In welche Gruppen werden Tiere eingeteilt?

Also, das Tierreich ist mega komplex, aber im Grunde teilt man die Tiere in zwei riesige Hauptgruppen auf, das ist echt das Wichtigste. Einmal die mit Rückgrat und die ohne.

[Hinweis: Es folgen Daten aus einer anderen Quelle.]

old growing cell tip
Aspergillus nidulans FGSC A4, Gene Ontology annotations

A cell tip which has existed for at least one complete cell cycle, and at which polarized growth occurs. For example, in fission yeast the cell end that existed prior to cell division grows immediately after division, and contains a distinctive complement of proteins including actin cytoskeletal structures.

Identifier: GO:0035840
Synonyms: old growing cell end
Parent terms: is a growing cell tip
Aspect: cellular component
Evidence codes: IEA electronic annotation

Genes annotated directly (2):
- ANIA_03691 (putative AAA family ATPase): is active in, IEA
- rho2 (putative Rho GTPase Rho 2): is active in, IEA
Organism: Rattus norvegicus
Source: Gene Ontology annotations
Aspect: biological process
Evidence codes: IDA direct assay; ISO sequence orthology

Genes annotated directly (2):
- Ralb (RAS like proto-oncogene B): involved in, IDA PMID:16382162
- Ncam1 (neural cell adhesion molecule 1): acts upstream of or within, ISO

GO term: regulation of exocyst assembly
Any process that modulates the frequency, rate or extent of exocyst assembly.
Identifier: GO:0001928
Parent terms: is a regulation of protein-containing complex assembly
Regulates: regulates exocyst assembly
Organism: Homo sapiens
Source: Harmonizome dataset GeneSigDB Published Gene Signatures
Set type: PubMedID
Association: gene-PubMedID associations by PubMedID of publication reporting gene signature
Measurement: association by data aggregation

Genes (49):
ACTR2 ADD3 AMPH ARHGAP4 BICD1 COL14A1 COL1A1 COL5A2 CTTN CXCR4 DACH1 DOCK4 ERBB2 F11R FAS FASTK FZD7 GJA1 HBEGF HEY1 HOXC8 IFI16 IFNAR2 IGF2R IL15RA
JUP MMP1 MYOM1 NEO1 NKX3-2 PELI1 PLCL1 PLXNB2 POSTN PRKAB2 PTN RAB14 RAB36 RAB3B RAB5B RAB5C RND3 SGCE SMAD5 SPARC TCF21 TMOD1 WASF3 WASL

Gene list: 15150092-Table2
Study: PMID:15150092
Link: http://genesigdb.org/genesigdb/signaturedetail.jsp?signatureId=15150092-Table2
Organism: Rattus norvegicus
Source: Gene Ontology annotations
Aspect: biological process
Evidence codes: IBA biological aspect of ancestor; IEA electronic annotation; ISO sequence orthology; ISS sequence or structural similarity

Genes annotated directly (10):
- Cdkn1a (cyclin-dependent kinase inhibitor 1A): acts upstream of or within, ISO | involved in, IEA
- Tp53 (tumor protein p53): acts upstream of or within, ISO | involved in, ISO
- Batf (basic leucine zipper ATF-like transcription factor): involved in, ISS; IEA; ISO
- Chek2 (checkpoint kinase 2): acts upstream of or within, ISO | involved in, IEA
- Kat5 (lysine acetyltransferase 5): involved in, ISS; ISO
- Atrx (ATRX, chromatin remodeler): involved in, ISS; ISO
- Foxm1 (forkhead box M1): involved in, IBA; ISO
- Prap1 (proline-rich acidic protein 1): involved in, ISS; IEA; ISO
- Usp10 (ubiquitin specific peptidase 10): involved in, ISS; IBA; ISO
- E2f7 (E2F transcription factor 7): involved in, ISS; IEA; ISO

Genes annotated directly: involved in, ISO (16):
Acer2 Bcl3 Cradd Hipk2 Mdm4 Muc1 Myo6 Ndrg1 Paxip1 Pcbp4 Ppp2r5c Rbm38 Rpl26 Rps27l Rps6ka6 Sp100

Genes annotated directly: acts upstream of or within, ISO (8):
Brca2, Mif, Ndufs6, Cables2, Slc39a7, Ppm1d, Foxo3, Slc39a13

Genes annotated directly: involved in, IEA; ISO (7):
Pidd1 Mdm2 Tfap4 Sesn2 Triap1 Casp2 Pml

GO term: DNA damage response, signal transduction by p53 class mediator
A cascade of processes induced by the cell cycle regulator phosphoprotein p53, or an equivalent protein, in response to the detection of DNA damage.
Identifier: GO:0030330
Parent terms: is a signal transduction in response to DNA damage; is a signal transduction by p53 class mediator
# GO0035067 negative regulation of histone acetylation

Organism: Homo sapiens
Source: miEAA, miRWalk GO mature

microRNAs (40):
hsa-miR-940 hsa-miR-505-5p hsa-miR-199b-5p hsa-miR-10b-5p hsa-miR-18a-3p hsa-miR-31-5p hsa-miR-148b-3p hsa-miR-149-5p hsa-miR-199a-3p hsa-miR-153-3p hsa-miR-17-5p hsa-miR-1-3p hsa-miR-378a-5p hsa-miR-155-5p hsa-miR-423-3p hsa-miR-1260b hsa-miR-615-3p hsa-miR-296-3p hsa-miR-100-5p hsa-miR-331-3p hsa-miR-214-3p hsa-miR-19a-3p hsa-miR-7-5p hsa-miR-375-3p hsa-miR-185-5p
hsa-miR-199a-5p hsa-miR-93-5p hsa-miR-26a-5p hsa-mir-31 hsa-miR-124-3p hsa-miR-212-3p hsa-miR-92a-3p hsa-miR-195-5p hsa-miR-484 hsa-miR-877-3p hsa-miR-374b-5p hsa-miR-425-3p hsa-miR-122-5p hsa-miR-802 hsa-miR-137-3p
primary ciliary dyskinesia 10
Mus musculus, Rat Genome Database disease ontology annotations

A primary ciliary dyskinesia that is characterized by outer and inner dynein arm absence, chronic otitis media, sinusitis, recurrent pneumonia and variable occurrence of situs inversus and has material basis in homozygous mutation in the KTU gene on chromosome 14q21.

Identifier: DOID:0110612
Synonyms: CILD10; DNAAF2-RELATED CONDITION; primary ciliary dyskinesia 10, with or without situs inversus
Parent terms: is a primary ciliary dyskinesia
Evidence codes: IAGP association of genotype and phenotype; ISO sequence orthology

Genes annotated directly (1):
- Dnaaf2 (dynein, axonemal assembly factor 2): IAGP from MouseDO; ISO from CTD; ISO from OMIM; 1 more
Transcription factor: Nelf-A (Negative elongation factor A)
Species: Drosophila melanogaster
Database: TransmiR v3, ChIP-seq

Level 1: binding at a predicted promoter (161):
dme-bantam, dme-mir-313, dme-mir-4984, dme-mir-190, dme-mir-184, dme-mir-375, dme-mir-1012, dme-mir-1015, dme-let-7, dme-mir-3641, dme-mir-92a, dme-mir-966, dme-mir-4946, dme-mir-4913, dme-mir-2283, dme-mir-2b-2, dme-mir-284, dme-mir-1013, dme-mir-1001, dme-mir-3643, dme-mir-1007, dme-mir-318, dme-mir-304, dme-mir-303, dme-mir-2492,
dme-mir-970, dme-mir-987, dme-mir-9c, dme-mir-988, dme-mir-307a, dme-mir-4987, dme-mir-9388, dme-mir-279, dme-mir-956, dme-mir-4965, dme-mir-276a, dme-mir-9377, dme-mir-986, dme-mir-996, dme-mir-4968, dme-mir-1004, dme-mir-1009, dme-mir-282, dme-mir-9378, dme-mir-4967, dme-mir-4959, dme-mir-2282, dme-mir-3645, dme-mir-4954, dme-mir-263a,
dme-mir-3644, dme-mir-9372, dme-mir-4971, dme-mir-305, dme-mir-306, dme-mir-4951, dme-mir-13b-1, dme-mir-4961, dme-mir-9375, dme-mir-995, dme-mir-4944, dme-mir-252, dme-mir-308, dme-mir-9380, dme-mir-997, dme-mir-9379, dme-mir-3642, dme-mir-4982, dme-mir-9a, dme-mir-2493, dme-mir-4949, dme-mir-4943, dme-mir-4958, dme-mir-281-1, dme-mir-9382,
dme-mir-4953, dme-mir-283, dme-mir-1006, dme-mir-4985, dme-mir-12, dme-mir-4981, dme-mir-9374, dme-mir-4980, dme-mir-281-2, dme-mir-9384, dme-mir-13a, dme-mir-4912, dme-mir-100, dme-mir-4969, dme-mir-280, dme-mir-4957, dme-mir-79, dme-mir-11, dme-mir-11182, dme-mir-10, dme-mir-9370, dme-mir-311, dme-mir-2a-1, dme-mir-4945, dme-mir-317,
dme-mir-2c, dme-mir-4940, dme-mir-4964, dme-mir-7, dme-mir-992, dme-mir-998, dme-mir-14, dme-mir-999, dme-mir-4978, dme-mir-980, dme-mir-991, dme-mir-965, dme-mir-967, dme-mir-4948, dme-mir-2a-2, dme-mir-9383, dme-mir-125, dme-mir-1005, dme-mir-34, dme-mir-312, dme-mir-278, dme-mir-2489, dme-mir-315, dme-mir-275, dme-mir-4910,
dme-mir-9371, dme-mir-2281, dme-mir-2500, dme-mir-1003, dme-mir-iab-4, dme-mir-982, dme-mir-277, dme-mir-4977, dme-mir-2491, dme-mir-4974, dme-mir-13b-2, dme-mir-2496, dme-mir-2494, dme-mir-2535b, dme-mir-33, dme-mir-2498, dme-mir-1016, dme-mir-4956, dme-mir-310, dme-mir-124, dme-mir-8, dme-mir-9b, dme-mir-iab-8, dme-mir-92b, dme-mir-4962,
dme-mir-4955, dme-mir-4941, dme-mir-2b-1, dme-mir-4975, dme-mir-994, dme-mir-4914, dme-mir-4983, dme-mir-1010, dme-mir-4972, dme-mir-4960, dme-mir-9373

Die erste große Gruppe sind die Wirbeltiere. Die haben alle eine Wirbelsäule, so wie wir. Ziemlich cool. Dazu gehören:

  • Säugetiere: Die sind warmblütig, haben meistens Fell und die Mütter säugen ihre Jungen mit Milch. Also Hunde, Katzen, aber auch Wale und wir Menschen.
  • Vögel: Die haben Federn, Flügel und legen Eier. Vom Adler bis zum kleinen Spatz, sind alle dabei.
  • Reptilien: Haben ne schuppige Haut, sind wechselwarm (also von der Sonne abhängig) und legen auch Eier. Denk an Schlangen, Krokodile, Echsen.
  • Amphibien: Die führen so ein Doppelleben, erst im Wasser mit Kiemen wie ein Fisch, dann an Land mit Lungen. Frösche und Salamander zum beispiel.
  • Fische: Leben komplett im Wasser, atmen mit Kiemen und haben Flossen. Ziemlich selbsterklärend.

Und dann gibt's die zweite, viel, viel größere Gruppe: die Wirbellosen. Die haben keine Wirbelsäule. Das sind über 95% aller Tierarten auf der Welt, echt verrückt. Da gibts unzählige Untergruppen, aber die bekanntesten sind:

  • Insekten: Die haben immer sechs Beine und oft Flügel. Ameisen, Bienen, Schmetterlinge, Käfer... die ganze Bande.
  • Spinnentiere: Achtung, keine Insekten! Die haben acht Beine. Dazu gehören Spinnen, Skorpione und auch Zecken.
  • Krebstiere: Leben meist im Wasser, haben nen harten Panzer. Krebse, Hummer, Garnelen.
  • Weichtiere: Meistens haben die eine harte Schale oder ein Gehäuse. Schnecken, Muscheln und sogar Tintenfische gehören dazu.